(Data records)

****

Organism: Homo sapiens
Source: Wang, function

Members (5):
1. CDH2, CNTNAP1, NFASC, NLGN1, NRCAM

Category: Cell Adhesion
IPK1 (SGD:S000002723)
Organism: Saccharomyces cerevisiae S288C
Type: Gene Ontology causal activity model

Annotated activities:
- IPK1 has inositol-1,3,4,5,6-pentakisphosphate 2-kinase activity [PMID 10960485]
- IPK1 acts in nuclear-transcribed mRNA catabolic process, non-stop decay [PMID 17660569]
- IPK1 acts in inositol phosphate biosynthetic process [PMID 10960485]
Other statements:
- IPK1 (located in nucleus) [PMID 10390371]
CRIPTO: pathway-derived functional interactions
Reactome functional interaction network. Organism: Homo sapiens.

- CRIPTO acts on [activation] BLK, FGR, FYN, HCK, LCK, LYN, SRC, YES1.
- CRIPTO acts on [catalysis] SMAD2, SMAD3.
- CRIPTO is functionally linked, without direction, to [same complex, shared input] GDF1, GPC1, NODAL.
- CRIPTO is functionally linked, without direction, to [same complex] ACVR1B, ACVR1C, ACVR2A, ACVR2B.
- CRIPTO is inhibited by (-) [inhibition, same complex, shared input] LEFTY1, LEFTY2.
- CRIPTO is inhibited by (-) [inhibition] CER1.
Equation: 2'-N-acetylparomamine + H2O = paromamine + acetate
Left side:
- 2'-N-acetylparomamine [2'-N-acetylparomamine(2+)]: CHEBI:65010; formula C14H29N3O8, charge 2; SMILES CC(=O)N[C@H]1[C@@H](O[C@H]2[C@H](O)[C@@H](O)[C@H]([NH3+])C[C@@H]2[NH3+])O[C@H](CO)[C@@H](O)[C@@H]1O
- H2O [water]: CHEBI:15377; formula H2O, charge 0; SMILES O
Right side:
- paromamine [paromamine(3+)]: CHEBI:65015; formula C12H28N3O7, charge 3; SMILES [NH3+][C@H]1[C@@H](O[C@H]2[C@H](O)[C@@H](O)[C@H]([NH3+])C[C@@H]2[NH3+])O[C@H](CO)[C@@H](O)[C@@H]1O
- acetate: CHEBI:30089; formula C2H3O2, charge -1; SMILES CC(=O)[O-]
Reaction SMILES (left to right): CC(=O)N[C@H]1[C@@H](O[C@H]2[C@H](O)[C@@H](O)[C@H]([NH3+])C[C@@H]2[NH3+])O[C@H](CO)[C@@H](O)[C@@H]1O.[H]O[H]>>[NH3+][C@H]1[C@@H](O[C@H]2[C@H](O)[C@@H](O)[C@H]([NH3+])C[C@@H]2[NH3+])O[C@H](CO)[C@@H](O)[C@@H]1O.CC(=O)[O-]
Status: approved, chemically balanced.

Enzymes curated in Swiss-Prot (2 proteins, 2 organisms):
- Niallia circulans (Bacillus circulans): btrD (Q4H4F3; experimental; PMID:17226887)
- Streptomyces fradiae (Streptomyces roseoflavus): neoL (Q53U10; experimental; PMID:18311744)

Literature: PMID:17226887, PMID:18311744

Enzyme classification: EC 3.5.1.112, 2'-N-acetylparomamine deacetylase
Cross-references: MetaCyc RXN-13123; KEGG R08895
Rhea entry RHEA:34031.
chalcone epoxide
Electrophorus electricus, Comparative Toxicogenomics Database, MeSH C028770

Chalcone epoxide results in decreased activity of protein:
- ACHE (PMID 30431690)
Regulon: Sauraur_010100014735 regulon
Species: Staphylococcus aureus subsp. aureus USA300_TCH1516
Database: Abasy Atlas

Targets (16):
- arcR (USA300HOU_2631), transcriptional regulator
- USA300HOU_1493, sensor histidine kinase SrrB
- Sauraur_010100006836, L-lactate dehydrogenase
- ldh1 (USA300HOU_0251), L-lactate dehydrogenase
- Sauraur_010100014725, arginine/ornithine antiporter
- Sauraur_010100014735, transcriptional regulator
- Sauraur_010100000654, response regulator protein
- Sauraur_010100014730, carbamate kinase
- USA300HOU_1494, response regulator SrrA
- USA300HOU_2634, ornithine carbamoyltransferase
- USA300HOU_2635, arginine deiminase
- USA300HOU_2013, leukocidin subunit
- USA300HOU_0610, alcohol dehydrogenase
- Sauraur_010100000649, staphylococcal respiratory response protein, SrrB
- USA300HOU_2632, carbamate kinase
- USA300HOU_2633, APC family amino acid-polyamine-organocation transporter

****

**ASSIGNED TASK**
Reproduce each line of the records in which "without" appears.

**TASK SOLUTION**
- CRIPTO is functionally linked, without direction, to [same complex, shared input] GDF1, GPC1, NODAL.
- CRIPTO is functionally linked, without direction, to [same complex] ACVR1B, ACVR1C, ACVR2A, ACVR2B.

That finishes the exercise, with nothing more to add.